A imagem mostra Gerald Thomas, diretor de teatro, tentando enfiar as mãos por dentro do vestido de Nicole durante uma entrevista. O claro desconforto de Nicole, no entanto, não foi suficiente para que se interrompesse a gravação. Esta ausência de reação por partes das pessoas que participavam da gravação reflete aspectos de uma cultura perigosamente comum: a cultura do estupro.
A palavra estupro pode ser considerada forte para alguns, mas a conduta está prevista no Código Penal Brasileiro. De acordo com redação do art. 213 do CPB temos: “Constranger alguém, mediante violência ou grave ameaça, a ter conjunção carnal ou a praticar ou permitir que com ele se pratique outro ato libidinoso”. Pela expressão “ato libidinoso” estão contidos todos os atos de natureza sexual, que não a conjunção carnal, que tenham por finalidade satisfazer a libido do agente.
Quando atos como esses, que infelizmente são comuns, acontecem as primeiras manifestações que são vistas são de que a mulher contribuiu de alguma forma para o ocorrido. No caso de Nicole, e sua posição de “PaniCat”, as alegações são ainda mais cruéis. “Ela estava pedindo” ou “Ela merece” são comentários comuns nas redes sociais quando na verdade se sabe que a culpa pelas agressões nunca é da vítima, mas sim do agressor. O maior exemplo disso foi a justificativa que Gerald Thomas deu para seu ato: “a mulher não é um objeto. Mas não deveria se apresentar como tal”.
A mídia, que reproduz em muito de seus canais de comunicação a cultura machista que vivenciamos, aborda a situação com naturalidade. A transformação do corpo da mulher como um produto vendável em comerciais e programas de televisão reflete claramente os valores da cultura patriarcal que vivemos, em que o corpo, a mente e as decisões das mulheres são objetos de controle frequentes. A propagação dessa cultura dá sustentação aos argumentos absurdos de que a violência deve ter sido provocada pela vítima. Infelizmente, esta inversão de culpa acaba por transformar homens em seres irracionais preparados para o ataque e mulheres em seres submissos, tendo que esconder suas expressões, seja na vestimenta, seja nos seus atos, para que não sejam considerados um convite ao estupro.

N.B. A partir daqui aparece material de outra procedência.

Paper: PMC11664911
Source: Rummagene, which extracts columns of genes from supplementary tables. Genes are given as human symbols even where the study used another organism, and not in the table's order.

Column: CBIC-25-e202400620-s001.xlsx-BS3-File_ID; CBIC-25-e202400620-s001.xlsx-20-minutes_o-NBE-File_ID
Genes (6): F5 F8 ATP5PF F7 F3 F2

Em um estudo realizado com universitários americanos e publicados no livro Body Wars, Margo Paine expõe que 30% dos entrevistados responderam que estuprariam caso não houvesse consequências legais; 8% revelaram já ter estuprado ou tentado estuprar, e 83% concordaram com a expressão “algumas mulheres estão pedindo para ser estupradas”.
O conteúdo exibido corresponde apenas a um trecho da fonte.